There is a recurring theme in American history: the backlash of hard-won progress. And the Supreme Court last week used the flimsiest of arguments to do so with affirmative action.
In the majority opinion, Chief Justice John Roberts wrote that affirmative action—in that case, the use of race as a factor in college admissions—cannot stand because “to eliminate racial discrimination means to eliminate all of it.” But, of course, neither the court nor the United States itself has any desire to get rid of all of it.

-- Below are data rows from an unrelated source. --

Gene set: NCAM1 interactions
Species: Homo sapiens
Database: Harmonizome dataset Reactome Pathways 2014
Link: http://www.reactome.org/PathwayBrowser/#/R-HSA-419037
Set type: pathway

Genes (37):
- GFRA1 (GDNF family receptor alpha 1)
- COL4A3 (collagen type IV alpha 3 chain)
- COL4A1 (collagen type IV alpha 1 chain)
- ST8SIA4 (ST8 alpha-N-acetyl-neuraminide alpha-2,8-sialyltransferase 4)
- PSPN (persephin)
- GFRA2 (GDNF family receptor alpha 2)
- PRNP (prion protein (Kanno blood group))
- COL6A2 (collagen type VI alpha 2 chain)
- GDNF (glial cell derived neurotrophic factor)
- COL4A2 (collagen type IV alpha 2 chain)
- COL6A3 (collagen type VI alpha 3 chain)
- COL9A2 (collagen type IX alpha 2 chain)
- ARTN (artemin)
- COL4A5 (collagen type IV alpha 5 chain)
- ST8SIA2 (ST8 alpha-N-acetyl-neuraminide alpha-2,8-sialyltransferase 2)
- NCAM1 (neural cell adhesion molecule 1)
- COL4A4 (collagen type IV alpha 4 chain)
- NRTN (neurturin)
- COL6A5 (collagen type VI alpha 5 chain)
- CACNB3 (calcium voltage-gated channel auxiliary subunit beta 3)
- COL9A1 (collagen type IX alpha 1 chain)
- CACNA1C (calcium voltage-gated channel subunit alpha1 C)
- CACNA1S (calcium voltage-gated channel subunit alpha1 S)
- COL6A1 (collagen type VI alpha 1 chain)
- CACNA1G (calcium voltage-gated channel subunit alpha1 G)
- CACNA1I (calcium voltage-gated channel subunit alpha1 I)
- AGRN (agrin)
- CACNB2 (calcium voltage-gated channel auxiliary subunit beta 2)
- NCAN (neurocan)
- CACNB1 (calcium voltage-gated channel auxiliary subunit beta 1)
- COL9A3 (collagen type IX alpha 3 chain)
- CACNA1D (calcium voltage-gated channel subunit alpha1 D)
- CACNB4 (calcium voltage-gated channel auxiliary subunit beta 4)
- COL6A6 (collagen type VI alpha 6 chain)
- CNTN2 (contactin 2)
- CACNA1H (calcium voltage-gated channel subunit alpha1 H)
- GFRA4 (GDNF family receptor alpha 4)
Gm17102, Siglecg, 1700008O03Rik, Nosip, Prrg2, Slc6a21, ENSMUSG00000076036, Idh2, Sema4b, 3110040N11Rik, Gm45016, Bag3, Sec23ip, 5830432E09Rik, Abhd13, 6820431F20Rik, Gm10689, Gm45238, Letm2, ENSMUSG00000043794, Cenpu, Ing2, ENSMUSG00000074357, Atp13a1, Lrrc25,
Trmt1, Wdr83, Wdr83os, Ctcf, Mmp12, Cep57, Zfp266, Fbxl12, Ubl5, Bbs9, Zfp202, Rps25, Trappc4, Atp5mg, Gm47596, Poglut3, ENSMUSG00000095956, Cln6, Gm48855, Plekho2, Rsl24d1, Acy1, ENSMUSG00000111639, Usp27x, Gm14379,
Dynlt3, Firre, Pola1, Taf1, Cxcr3, Rpl36a, ENSMUSG00000077743, Mybl1, Rdh10, Coq10b, ENSMUSG00000103030, Nbeal1, Gm28982, Dnpep, Per2, Ube2t, Cfh, Gm29170, Dhx9, Zbtb37, Gas5, Ly9, Gm5533, Iars2, Gm37785,
Gpatch2, Rps6kc1, Gm37074, Pde7b, L3mbtl3, Traf3ip2, Slc60a2b, ENSMUSG00000097890, Mcm9, Anapc16, Ascc1, Aifm2, Pttg1ip, Cstb, Matk, Bpifc, Eea1, Ppp1r12a, Tspan8, Gm35696, Rnf41, Thoc5, Myo1g, Fignl1, Pus10,
Pex13, Trim41, Hint1, Slc35g3, Dvl2, Eme1, B230217C12Rik, Retreg3, Tubg1, Ddx42, Srsf2, Cbx8, Eif4a3, Hgs, Arl16, ENSMUSG00000077830, Dnmt3aos, Ttc32, Nampt, Gm7008, Mir1938, Max, Erh, Slc39a9, Nrde2,
Gm266, Ighv8-6, H2bc4, H2ac6, Ripk1, Hnrnpa0, Krabd5, 4930525G20Rik, Zfyve16, Tent2, ENSMUSG00000093106, Rpp14, Atxn7, Ppif, Tspan14, Bcl2l2, Gm20521, Ptk2b, Tnfrsf10b, Fndc3a, Dnajc3, ENSMUSG00000114998, ENSMUSG00000115116, ENSMUSG00000088749, Spag1,
Zfp707, ENSMUSG00000116120, Sharpin, ENSMUSG00000005983, Ift38, ENSMUSG00000103481, Ubald1, Tnfrsf17, Gm37419, Tnk2, Kpna1, Arid1b, Traf7, Snord60, Rab26os, Mrps34, Eme2, Decr2, Phf1, Uqcc2, Taf11, Rasal3, Btnl2, Atf6b, Mad2l1bp,
Mllt1, Trip10, Txndc2, ENSMUSG00000097154, Eif2ak2, Kcng3, Gm18832, Gm20939, Rbm22, Csf1r, ENSMUSG00000118101, Sec11c, Chmp1b, Gm50169, Ankrd13d, Gm16538, Znrd2, Gm50387, Mta2, ENSMUSG00000118100, Stx3, Gm50425, Ermp1, ENSMUSG00000092966, Itprip,
4833407H14Rik, Ehmt1, Gm53031, Pmpca, Entr1, Snhg7os, 6530402F18Rik, Cercam, Golga2, Swi5, ENSMUSG00000086904, Phf19, Rbm45, Chrm4, Kif18a, Nop10, Frmd5, Ctnnbl1, Fitm2, ENSMUSG00000053353, Exosc8, Alg5, Gfm1, Rps3a1, Gm37933,
Sf3b4, ENSMUSG00000097204, Lix1l, Zfp697, Slc22a15, Sike1, Gm43011, Larp7, Zgrf1, Lmo4, ENSMUSG00000064960, Rps20, Gm24016, Akirin2, Nol6, Nans, Tex10, Ptbp3, ENSMUSG00000046145, Rnf183, Rgs3, Col27a1, Orc1, Prpf38a, Akirin1,
Gnl2, Gmeb1, Sh3bgrl3, ENSMUSG00000078519, Pla2g2e, Arhgef10l, Plod1, Mtor, Cldn12, Gsap, ENSMUSG00000088514, Nop14, Grk4, Stx18, Gm43183, Rbpj, ENSMUSG00000106978, Tec, Exoc1, Cep135, Scarb2, Enoph1, Idua, Srsf9, Oas1g,
Rpl6, Gm26205, Kntc1, Rsrc2, Vps37b, ENSMUSG00000106261, Tyw1, Tbl2, Polr2j, Arpc1b, Atp5mf, Rnf6, 2210417A02Rik, N4bp2l2, Lrrc61, Mrpl35, Hk2, Dok1, Cyp26b1, Atg7, Fbxl14, Atp6v1e1, Ing4, Gm44597, Tnfrsf1a,
ENSMUSG00000087277, ENSMUSG00000108712, Zfp61, Ggn, Lgi4, Grin2d, Gas2, Gm23042, ENSMUSG00000069196, Zfp710, Rsf1, Uvrag, Knop1, Iqck, Lcmt1, Zfp696, Gm44674, Pnpla6, Cars2, Gm45555, Adam9, Leprotl1, Noazfp, Tbc1d9, ENSMUSG00000074228,
Rbl2, Rpgrip1l, Fto, Phaf1, Hsd11b2, Edc4, Utp4, Chtf8, Derpc, Psmd7, Adat1, Hsdl1, Dnaaf1, A330074K22Rik, Fbxo31, Tsnax, ENSMUSG00000110498, Gm48796, Gm47198, Oaz2, Gm44503, Dnaaf4, ENSMUSG00000087052, ENSMUSG00000111666, Uba5,
Acad11, Higd1a, ENSMUSG00000111079, ENSMUSG00000015290, Ikbkg, Cysltr1, ENSMUSG00000102231, Eif5b, Txndc9, Poglut2, Osgepl1, Zfp142, Bcs1l, Sp140, Tmem185b, Gm27184, Ipo9, Rnf2, Gm36975, Gm26224, Nme7, Blzf1, Pou2f1, Sh2d1b1, Arhgap30,
Opn3, Chml, Srp9, Zc3h12d, Gm26564, Ccdc138, Dnajb12, Slc25a16, ENSMUSG00000088674, Ctnna3, Hcfc2, Nr2c1, Gm29585, Dnajc14, Patz1, Zmiz2, Snhg15, Cnrip1, Canx, Mapk7, Pld2, ENSMUSG00000072768, 4930544D05Rik, Inpp5k, Nf1,
ENSMUSG00000083161, Slfnlnc, Aatf, Brip1, Brip1os, Abcc3, Lrrc59, Atxn7l3, Ccdc47, Tmem94, Unk, Rnf157, Snhg16, Mfsd11, Gm11729, Qtgal, Atad2b, Scin, Pcnx4, Rab15, Pals1, Itpk1, Lyset, Moap1, Serpina3h,
ENSMUSG00000106325, Klf6, Gpr141, ENSMUSG00000104997, Gm47065, Gm47150, ENSMUSG00000114732, Slc35b3, ENSMUSG00000096932, Qng1, Gm47918, Fbp2, Trip13, Brd9, Adgrv1, Lhfpl2, Wdr41, Naip2, Gm19108, Gm41071, Top2b, Ap3m1, Adk, ENSMUSG00000104183, Gm49616,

Reading that line was like having someone spit in my face.
What the court really signaled was that it intended to let racial imbalances born of both historical and current injustices be locked in and go unchecked.
Affirmative action, while imperfect, is at least an acknowledgment of racial imbalance and injury, and an attempt to lessen their effects.
The court, with this decision, washed its hands of racial discrimination that is not overt, conscious and codified, knowing full well that American racism, having evolved into increasingly elegant forms over the centuries, no longer requires an articulate soul to be brutal. effective Enslavement evolved into convict leasing and then to mass incarceration. Lynching has evolved into a racially distorted capital punishment device. Survey tests and literacy tests evolved into racial gerrymandering, voter ID requirements and restrictions on the day, times and methods of voting,
The evolved forms may not be as blunt as the ancestral ones, but they do keep the spirit, and in many cases the actuality, of racial imbalance and oppression very much alive.
Citing an older case, Roberts wrote that “when a university admits students” on the basis of race, it engages in the offensive and demeaning assumption that [students] of a particular race, because of their race, think the same.'”
This is also a deception. Race is meaningless. But, living in a society where racism is rampant and chronic, a society in which you – because of race – had to navigate that racism, has meaning. And anti-black racism is a particular, virulent form of racism with a long history and deep roots in this country.
Different Black people will experience and deal with that racism in different ways. Such is the variable nature of mankind. Even the Black conservatives who downplay or reject the pervasiveness of American racism will discuss their experiences navigating it.
Justice Clarence Thomas wrote in great detail about navigating race and racism in his memoir, “My Grandfather’s Son.”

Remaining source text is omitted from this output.